Friday, May 27, 2011

Our money woes

PAC takes govt to task over public accounts




PARLIAMENT was yesterday asked to declare that there are no public accounts for 2007, The National reports.

The parliamentary Public Accounts Committee (PAC) made the recommendation after it found that the records of financial receipts and expenditures for that year were "unreliable, incomplete and not based on proper records or accounts".

This state of collapse persisted across the entire public sector in 2008 and, despite slight improvements in 2009, the condition persisted last year and in the first four months this year, the PAC reported.

The three reports tabled yesterday, covering 2007, 2008 and 2009, were scathing and pointed. No department, provincial government and national agency or entity was spared.

Treasury and Finance Minister Peter O'Neill described the reports as "embarrassing".

O'Neill said this after PAC chairman Martin Aini presented the reports.

"It is quite embarrassing. We all know of the systematic breakdown in the public service and it is a matter that the government is addressing," O'Neill said.

"We will take the PAC recommendations very seriously and we will deal with certain officers implicated in the report."

The following was typical language throughout the reports tabled yesterday:  "Corporate governance remains poor, internal controls are weak or non-existent, accounting is poor or failed, financial statements remain unavailable, accountability and transparency are poor, reconciliation of internal finances is poor or non-existent and staff competence and resourcing of a majority of entities is inadequate.

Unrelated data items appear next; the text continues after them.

Thiamine metabolism - Burkholderia latens
KEGG pathway blat00730
Organism: Burkholderia latens (Prokaryotes > Bacteria > Betaproteobacteria > Burkholderia)
Class: Metabolism > Metabolism of cofactors and vitamins

## Thiamine biosynthesis, prokaryotes, AIR (+ DXP/glycine) => TMP/TPP (module M00895, partly present)
1) Sulfur-carrier protein => Adenylyl-[sulfur-carrier protein]. Reaction R07459. No gene of this genome is placed on this step.
2) Adenylyl-[sulfur-carrier protein] => Thiocarboxy-[sulfur-carrier protein]. Reaction R07461. No gene of this genome is placed on this step.
3) New starting compound: Glycine => Iminoglycine. Glycine + Oxygen <=> Iminoglycine + Hydrogen peroxide (R07463, EC 1.4.3.19). Catalysed by glycine oxidase: WK25_00655, WK25_01575.
4) 1-Deoxy-D-xylulose 5-phosphate + Iminoglycine + Thiocarboxy-[sulfur-carrier protein] => 2-[(2R,5Z)-2-Carboxy-4-methylthiazol-5(2H)-ylidene]ethyl phosphate. 1-Deoxy-D-xylulose 5-phosphate + Iminoglycine + Thiocarboxy-[sulfur-carrier protein] <=> 2-[(2R,5Z)-2-Carboxy-4-methylthiazol-5(2H)-ylidene]ethyl phosphate + Sulfur-carrier protein + 2 H2O (R10247, EC 2.8.1.10). Catalysed by thiazole synthase: WK25_00645.
5) 2-[(2R,5Z)-2-Carboxy-4-methylthiazol-5(2H)-ylidene]ethyl phosphate => 2-(2-Carboxy-4-methylthiazol-5-yl)ethyl phosphate. Reaction R09977. No gene of this genome is placed on this step.
6) New starting compound: Aminoimidazole ribotide => 4-Amino-2-methyl-5-(phosphooxymethyl)pyrimidine. Aminoimidazole ribotide + S-Adenosyl-L-methionine <=> 4-Amino-2-methyl-5-(phosphooxymethyl)pyrimidine + 5'-Deoxyadenosine + L-Methionine + Formate + CO (R03472, EC 4.1.99.17). Catalysed by phosphomethylpyrimidine synthase: WK25_05810.
7) 4-Amino-2-methyl-5-(phosphooxymethyl)pyrimidine => 4-Amino-5-hydroxymethyl-2-methylpyrimidine diphosphate. ATP + 4-Amino-2-methyl-5-(phosphooxymethyl)pyrimidine <=> ADP + 4-Amino-5-hydroxymethyl-2-methylpyrimidine diphosphate (R04509, EC 2.7.4.7). Catalysed by hydroxymethylpyrimidine/phosphomethylpyrimidine kinase: WK25_04025, WK25_09835.
8) 4-Amino-5-hydroxymethyl-2-methylpyrimidine diphosphate + 2-(2-Carboxy-4-methylthiazol-5-yl)ethyl phosphate => Thiamin monophosphate. 4-Amino-5-hydroxymethyl-2-methylpyrimidine diphosphate + 2-(2-Carboxy-4-methylthiazol-5-yl)ethyl phosphate <=> Thiamin monophosphate + Diphosphate + CO2 (R10712, EC 2.5.1.3). Catalysed by thiamine-phosphate pyrophosphorylase: WK25_00640.
9) Thiamin monophosphate => Thiamin diphosphate. ATP + Thiamin monophosphate <=> ADP + Thiamin diphosphate (R00617, EC 2.7.4.16). Catalysed by thiamine-monophosphate kinase: WK25_03040.

## Thiamine salvage pathway, HMP/HET => TMP (module M00899, partly present)
1) 5-(2-Hydroxyethyl)-4-methylthiazole => 4-Methyl-5-(2-phosphooxyethyl)thiazole. Reaction R04448. No gene of this genome is placed on this step.
2) New starting compound: 4-Amino-5-hydroxymethyl-2-methylpyrimidine => 4-Amino-2-methyl-5-(phosphooxymethyl)pyrimidine. ATP + 4-Amino-5-hydroxymethyl-2-methylpyrimidine <=> ADP + 4-Amino-2-methyl-5-(phosphooxymethyl)pyrimidine (R03471, EC 2.7.1.49). Catalysed by hydroxymethylpyrimidine/phosphomethylpyrimidine kinase: WK25_04025, WK25_09835.
3) 4-Amino-2-methyl-5-(phosphooxymethyl)pyrimidine => 4-Amino-5-hydroxymethyl-2-methylpyrimidine diphosphate. Reaction R04509 (WK25_04025, WK25_09835), as in step 7 of module M00895.
4) 4-Amino-5-hydroxymethyl-2-methylpyrimidine diphosphate + 4-Methyl-5-(2-phosphooxyethyl)thiazole => Thiamin monophosphate. 4-Amino-5-hydroxymethyl-2-methylpyrimidine diphosphate + 4-Methyl-5-(2-phosphooxyethyl)thiazole <=> Diphosphate + Thiamin monophosphate (R03223, EC 2.5.1.3). Catalysed by thiamine-phosphate pyrophosphorylase: WK25_00640.

## Further reactions
Thiamin monophosphate => Thiamine. Thiamin monophosphate + H2O <=> Thiamine + Orthophosphate (R02135, EC 3.1.3.100). Catalysed by ribosome biogenesis GTPase / thiamine phosphate phosphatase: WK25_05090.
Thiamin diphosphate => Thiamin monophosphate. Thiamin diphosphate + H2O <=> Thiamin monophosphate + Orthophosphate (R00615, EC 3.6.1.-). Catalysed by ribosome biogenesis GTPase / thiamine phosphate phosphatase: WK25_05090.
Thiamin diphosphate => Thiamin triphosphate. Thiamin diphosphate + ADP <=> Thiamin triphosphate + AMP (R11319, EC 2.7.4.3). Catalysed by adenylate kinase: WK25_12360.
D-Glyceraldehyde 3-phosphate + Pyruvate => 1-Deoxy-D-xylulose 5-phosphate. Pyruvate + D-Glyceraldehyde 3-phosphate <=> 1-Deoxy-D-xylulose 5-phosphate + CO2 (R05636, EC 2.2.1.7). Catalysed by 1-deoxy-D-xylulose-5-phosphate synthase: WK25_22030.
[Enzyme]-cysteine + L-Cysteine => [Enzyme]-S-sulfanylcysteine. [Enzyme]-cysteine + L-Cysteine <=> [Enzyme]-S-sulfanylcysteine + L-Alanine (R07460, EC 2.8.1.7). Catalysed by cysteine desulfurase: WK25_10300, WK25_20315.
One subsystem of EMBL GEMs Hathewaya proteolytica DSM 3090, a genome-scale metabolic model of Hathewaya proteolytica DSM 3090: 6 reactions and 6 genes.
The model file names no subsystems; reactions are grouped by the subsystem or pathway that their identifiers have in BiGG, VMH, KEGG or MetaCyc.

- L-Alanine ⇌ D-Alanine in the cytosol. Alanine racemase (EC 5.1.1.1), encoded by WP_072903380.1.
- L-Asparagine + H2O → L-Aspartate + Ammonium in the cytosol. L-asparaginase (EC 3.5.1.38), encoded by WP_072901162.1.
- L-Aspartate + ATP + Ammonium → AMP + L-Asparagine + H+ + Diphosphate in the cytosol. Asparagine synthetase (EC 6.3.1.1), encoded by WP_093426694.1.
- L-Aspartate → Fumarate + Ammonium in the cytosol. L-aspartase (EC 4.3.1.1), encoded by WP_084672224.1.
- 2-Oxoglutarate + L-Aspartate ⇌ L-Glutamate + Oxaloacetate in the cytosol. Aspartate transaminase (EC 2.6.1.1), encoded by WP_072903607.1.
- L-Alanine + Oxaloacetate ⇌ L-Aspartate + Pyruvate in the cytosol. E L-alanine-alpha-keto acid aminotransferase (EC 2.6.1.12), encoded by WP_072904268.1.

Genes: WP_072903380.1, WP_072901162.1, WP_093426694.1, WP_084672224.1, WP_072903607.1, WP_072904268.1

Subsystem: Alanine and Aspartate Metabolism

"The situation with trust accounts is no better.

"By 2007, the public service had illegally assumed unfettered power and discretion over the use and application of trust monies regardless of appropriations in many instances."

It had become so that parliament had been asked to exert its authority over the entire public sector to return fiscal discipline and accountability by censuring departmental heads, chief accounting officers and to dissolve and restructure the entire Department of Finance.

Presenting the reports, Aini said: "The committee rejects the public accounts of PNG for the financial year 2007 as unreliable, incomplete, misleading, untimely and of limited value to users.

"This is a serious finding and one that requires immediate address by parliament."

The auditor-general, whose constitutional role was to inquire into and report on all public accounts, had disclaimed the public accounts for the same year.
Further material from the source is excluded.